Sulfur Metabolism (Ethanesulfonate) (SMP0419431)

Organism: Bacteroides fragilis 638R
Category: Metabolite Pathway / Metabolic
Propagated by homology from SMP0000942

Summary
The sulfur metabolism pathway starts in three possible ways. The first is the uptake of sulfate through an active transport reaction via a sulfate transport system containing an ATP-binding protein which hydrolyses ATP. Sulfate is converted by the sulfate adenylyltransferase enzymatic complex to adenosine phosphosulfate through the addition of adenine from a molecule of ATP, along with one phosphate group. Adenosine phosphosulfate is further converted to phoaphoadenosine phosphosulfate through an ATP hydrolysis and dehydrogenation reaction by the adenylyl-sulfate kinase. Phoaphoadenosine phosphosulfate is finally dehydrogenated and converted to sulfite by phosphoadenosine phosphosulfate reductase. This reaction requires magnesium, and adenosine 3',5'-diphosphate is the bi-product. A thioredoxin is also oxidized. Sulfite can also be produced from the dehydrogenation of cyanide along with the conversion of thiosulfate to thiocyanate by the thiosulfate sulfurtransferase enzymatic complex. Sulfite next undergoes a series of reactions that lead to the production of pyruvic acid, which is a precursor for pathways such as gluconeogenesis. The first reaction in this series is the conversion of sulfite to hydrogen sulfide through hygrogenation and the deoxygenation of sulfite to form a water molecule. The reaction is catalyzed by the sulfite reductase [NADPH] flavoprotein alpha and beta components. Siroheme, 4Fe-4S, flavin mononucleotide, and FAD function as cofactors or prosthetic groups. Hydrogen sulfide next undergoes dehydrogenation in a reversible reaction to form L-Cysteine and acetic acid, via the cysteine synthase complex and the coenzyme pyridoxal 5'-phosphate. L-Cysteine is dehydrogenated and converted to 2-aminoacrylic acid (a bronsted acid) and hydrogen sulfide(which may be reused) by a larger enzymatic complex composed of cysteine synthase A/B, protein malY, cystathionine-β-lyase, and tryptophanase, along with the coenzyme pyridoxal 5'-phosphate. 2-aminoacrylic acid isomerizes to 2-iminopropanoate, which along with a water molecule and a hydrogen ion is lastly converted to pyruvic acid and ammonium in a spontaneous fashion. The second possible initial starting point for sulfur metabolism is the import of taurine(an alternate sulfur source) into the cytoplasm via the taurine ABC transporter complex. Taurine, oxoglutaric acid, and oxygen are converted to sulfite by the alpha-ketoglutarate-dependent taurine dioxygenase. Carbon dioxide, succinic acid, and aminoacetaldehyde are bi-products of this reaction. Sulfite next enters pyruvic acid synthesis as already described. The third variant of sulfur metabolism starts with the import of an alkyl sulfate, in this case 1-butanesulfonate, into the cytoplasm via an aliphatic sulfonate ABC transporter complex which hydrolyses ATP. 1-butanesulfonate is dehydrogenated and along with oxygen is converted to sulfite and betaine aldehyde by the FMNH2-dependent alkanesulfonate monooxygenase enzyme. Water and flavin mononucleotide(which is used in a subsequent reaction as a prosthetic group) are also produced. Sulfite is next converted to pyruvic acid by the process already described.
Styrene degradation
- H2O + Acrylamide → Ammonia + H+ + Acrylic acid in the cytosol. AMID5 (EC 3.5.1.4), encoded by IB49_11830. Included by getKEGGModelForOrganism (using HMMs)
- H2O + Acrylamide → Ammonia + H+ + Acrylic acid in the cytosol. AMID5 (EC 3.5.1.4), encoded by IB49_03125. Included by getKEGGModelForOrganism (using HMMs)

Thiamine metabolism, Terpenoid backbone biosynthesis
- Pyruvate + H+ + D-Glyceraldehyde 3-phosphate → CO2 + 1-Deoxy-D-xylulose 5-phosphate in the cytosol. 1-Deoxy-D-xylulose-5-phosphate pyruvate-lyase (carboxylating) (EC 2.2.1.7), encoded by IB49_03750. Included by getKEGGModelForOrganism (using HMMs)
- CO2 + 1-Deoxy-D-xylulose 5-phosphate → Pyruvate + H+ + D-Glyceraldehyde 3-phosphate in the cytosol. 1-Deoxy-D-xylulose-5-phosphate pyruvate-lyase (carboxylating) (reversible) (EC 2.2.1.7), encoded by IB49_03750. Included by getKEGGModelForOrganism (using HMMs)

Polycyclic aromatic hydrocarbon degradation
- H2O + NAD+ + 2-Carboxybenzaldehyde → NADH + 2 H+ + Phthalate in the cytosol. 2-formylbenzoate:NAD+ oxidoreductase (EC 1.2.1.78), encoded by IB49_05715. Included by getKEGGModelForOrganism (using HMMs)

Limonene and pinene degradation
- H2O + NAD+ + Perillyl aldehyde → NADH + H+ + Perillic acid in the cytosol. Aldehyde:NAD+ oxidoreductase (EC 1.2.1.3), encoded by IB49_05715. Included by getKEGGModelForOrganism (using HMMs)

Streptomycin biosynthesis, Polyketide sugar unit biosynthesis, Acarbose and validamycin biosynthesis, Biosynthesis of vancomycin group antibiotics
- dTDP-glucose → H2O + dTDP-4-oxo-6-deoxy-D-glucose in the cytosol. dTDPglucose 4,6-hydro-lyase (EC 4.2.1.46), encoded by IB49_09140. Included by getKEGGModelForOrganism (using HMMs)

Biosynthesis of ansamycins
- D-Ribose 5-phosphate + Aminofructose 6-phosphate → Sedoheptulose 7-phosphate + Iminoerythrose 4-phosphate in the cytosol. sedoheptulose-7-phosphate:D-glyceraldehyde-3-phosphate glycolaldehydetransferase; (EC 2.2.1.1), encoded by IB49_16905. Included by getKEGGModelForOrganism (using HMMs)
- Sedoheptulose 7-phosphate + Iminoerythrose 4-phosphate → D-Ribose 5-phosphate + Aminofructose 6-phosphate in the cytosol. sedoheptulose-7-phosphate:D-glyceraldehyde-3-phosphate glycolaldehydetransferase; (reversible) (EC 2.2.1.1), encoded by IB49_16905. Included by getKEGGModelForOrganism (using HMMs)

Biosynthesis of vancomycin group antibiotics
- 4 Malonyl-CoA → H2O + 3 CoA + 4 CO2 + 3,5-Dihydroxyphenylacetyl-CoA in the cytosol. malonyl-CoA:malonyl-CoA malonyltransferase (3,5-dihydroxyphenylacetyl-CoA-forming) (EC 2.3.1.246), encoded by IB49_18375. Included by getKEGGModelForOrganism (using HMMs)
+++
Task description. Would you output, from the records above, exactly the run of lines that starts at the line containing "IB49_03125. Included by getKEGGModelForOrganism (using HMMs)" and ends at the line containing "- Pyruvate +", and only that run?

Output of the exercise.
- H2O + Acrylamide → Ammonia + H+ + Acrylic acid in the cytosol. AMID5 (EC 3.5.1.4), encoded by IB49_03125. Included by getKEGGModelForOrganism (using HMMs)

Thiamine metabolism, Terpenoid backbone biosynthesis
- Pyruvate + H+ + D-Glyceraldehyde 3-phosphate → CO2 + 1-Deoxy-D-xylulose 5-phosphate in the cytosol. 1-Deoxy-D-xylulose-5-phosphate pyruvate-lyase (carboxylating) (EC 2.2.1.7), encoded by IB49_03750. Included by getKEGGModelForOrganism (using HMMs)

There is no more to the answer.